Utilities such as Codensa (Eletropaulo in Brazil is a similar striking example) have leveraged their capillarity by building massive customer loyalty, transforming millions of lives way beyond what they believed was their core business. These utility platforms should be viewed as a multi-layered opportunity, and not only for the provision of financial services.
Not much prevents a BoP health services insurance providers, or education companies from tapping into platform such as these to reach scale.

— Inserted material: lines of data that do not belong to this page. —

Pathway: beta-Lactam resistance - Burkholderia thailandensis 2002721643
KEGG pathway bthl01501
Organism: Burkholderia thailandensis 2002721643 (Prokaryotes > Bacteria > Betaproteobacteria > Burkholderia)
Class: Human Diseases > Drug resistance: antimicrobial

[Interactions and regulation (reference wiring, genes placed by orthology)]
  BG87_4594 [ompU] activates beta-Lactam antibiotics.
  beta-Lactam antibiotics inhibits BG87_1991 [mrcA] group (BG87_1991 [mrcA], BG87_4886 [mrcA], BG87_5068 [mrcA], BG87_858 [mrcA]), mrdA, BG87_1006 [ftsI]/BG87_3937 [ftsI] and the complex of BG87_3215 [acrB]/BG87_5177 [acrB]/BG87_2344 [mexY] + BG87_3216 [acrA]/BG87_5178 [acrA]/BG87_2345 [mexX] + BG87_3876 [tolC] group (BG87_3876 [tolC], BG87_5175 [tolC], BG87_933 [tolC], BG87_2343 [oprM], BG87_2454 [oprM], BG87_2518 [oprM], BG87_3214 [oprM], BG87_4027 [oprM], BG87_4536 [oprM], BG87_524 [oprM], BG87_5565 [oprM]).
  beta-Lactam antibiotics indirectly activates BG87_383 [ampG] and oppA3 group (oppA3, BG87_4959 [oppB], BG87_4958 [oppC], BG87_4957 [oppD], BG87_4956 [oppF]).
  oppA3 group indirectly activates BG87_1633 [nagZ]/BG87_2561 [nagZ].
  BG87_383 [ampG] indirectly activates BG87_1633 [nagZ]/BG87_2561 [nagZ].
  BG87_2346 [mexZ] represses expression of BG87_2345 [mexX] and BG87_2344 [mexY].
  BG87_5498 [blaOXA-42] inhibits beta-Lactam antibiotics.
  bla inhibits beta-Lactam antibiotics.

[Genes]
  BG87_1633: hypothetical protein [K01207; EC 3.2.1.52]
  BG87_2561: hypothetical protein [K01207; EC 3.2.1.52]
  BG87_3216: efflux transporter, RND family, MFP subunit [K03585]
  BG87_5178: efflux transporter, RND family, MFP subunit [K03585]
  BG87_1006: penicillin binding transpeptidase domain protein [K03587; EC 3.4.16.4]
  BG87_3937: penicillin binding transpeptidase domain protein [K03587; EC 3.4.16.4]
  BG87_1991: penicillin-binding, 1A family protein [K05366; EC 2.4.99.28, 3.4.16.4]
  BG87_4886: penicillin-binding, 1A family protein [K05366; EC 2.4.99.28, 3.4.16.4]
  BG87_5068: penicillin binding transpeptidase domain protein [K05366; EC 2.4.99.28, 3.4.16.4]
  BG87_858: penicillin-binding, 1A family protein [K05366; EC 2.4.99.28, 3.4.16.4]
  mrdA (BG87_395): penicillin-binding protein 2 [K05515; EC 3.4.16.4]
  BG87_383: major Facilitator Superfamily protein [K08218]
  BG87_4594: gram-negative porin family protein [K08720]
  BG87_4956: hypothetical protein [K10823]
  BG87_3876: outer membrane efflux family protein [K12340]
  BG87_5175: outer membrane efflux family protein [K12340]
  BG87_933: outer membrane efflux family protein [K12340]
  oppA3 (BG87_4960): periplasmic oligopeptide-binding protein [K15580]
  BG87_4959: binding--dependent transport system inner membrane component family protein [K15581]
  BG87_4958: binding--dependent transport system inner membrane component family protein [K15582]
  BG87_4957: hypothetical protein [K15583]
  bla (BG87_4194): beta-lactamase Toho-1 [K17836; EC 3.5.2.6]
  BG87_2345: efflux transporter, RND family, MFP subunit [K18094]
  BG87_2344: RND transporter, hydrophobe/amphiphile efflux-1 family protein [K18095]
  BG87_2346: TetR/AcrR family transcriptional regulator, mexXY operon repressor [K18129]
  BG87_3215: RND transporter, hydrophobe/amphiphile efflux-1 family protein [K18138]
  BG87_5177: acrB/AcrD/AcrF family protein [K18138]
  BG87_2343: efflux transporter, outer membrane factor (OMF) lipo, NodT family protein [K18139]
  BG87_2454: efflux transporter, outer membrane factor (OMF) lipo, NodT family protein [K18139]
  BG87_2518: efflux transporter, outer membrane factor (OMF) lipo, NodT family protein [K18139]
  BG87_3214: efflux transporter, outer membrane factor (OMF) lipo, NodT family protein [K18139]
  BG87_4027: efflux transporter, outer membrane factor (OMF) lipo, NodT family protein [K18139]
  BG87_4536: efflux transporter, outer membrane factor (OMF) lipo, NodT family protein [K18139]
  BG87_524: efflux transporter, outer membrane factor (OMF) lipo, NodT family protein [K18139]
  BG87_5565: efflux transporter, outer membrane factor (OMF) lipo, NodT family protein [K18139]
  BG87_5498: penicillin binding transpeptidase domain protein [K19209; EC 3.5.2.6]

But the platform concept is not limited to utilities. Small businesses represent approximately 95 percent of enterprises in the region. Most need electricity and have a bill to pay, but all are served by complex logistics and distribution networks. These logistics networks also provide a very intriguing platform that could also be tapped in order to reaching that “last mile” customer. If she can buy a coke or a bar of soap in the most remote location, there is no reason why this network cannot be tapped in order to provide more value added for the BoP.
Jan Chipchase has provided amazing insight on how the BoP uses, adapts and transforms mobile phones almost like transformers which transfer energy from one circuit to another. This is what BoP platforms can do for the BoP scale quandary.
Latin America has gone from less than 10 million subscribers to mobile services in 2002, to over 300 million subscribers now. And it has done this by subverting the previous business model by introducing a prepaid, no contract, billable per second, rechargeable via web business model. This explosive growth cannot be explained only by the technology or the business model itself, but by how this device provides access to markets and information. And now this cell phone platform is starting to change the landscape in many other industries. It is becoming the platform of choice to reach the poor for the banking industry, for example. Now we can think of mobile banking as a means to financial inclusion, and to further lower the cost of remittances for migrants and their families.
When a huge multinational corporation such as Danone entered into the Bangladeshi market, it did so by forging a strategic alliance with the “Grameen ladies” network. Grameen-Danone is a joint venture that combines Danone’s deep technical capacities in providing nutritional products, with the community level distribution network and local trust originally developed by Grameen Bank. In this case, Danone, a massive multinational is tapping into Grameen’s distribution platform.
The concept of platforms, with their reach and capillarity, with their scale and ubiquity, is very much a greenfield in the BoP discussion, and combined with the sector approach suggested by Al Hammond can help crack the code to scale.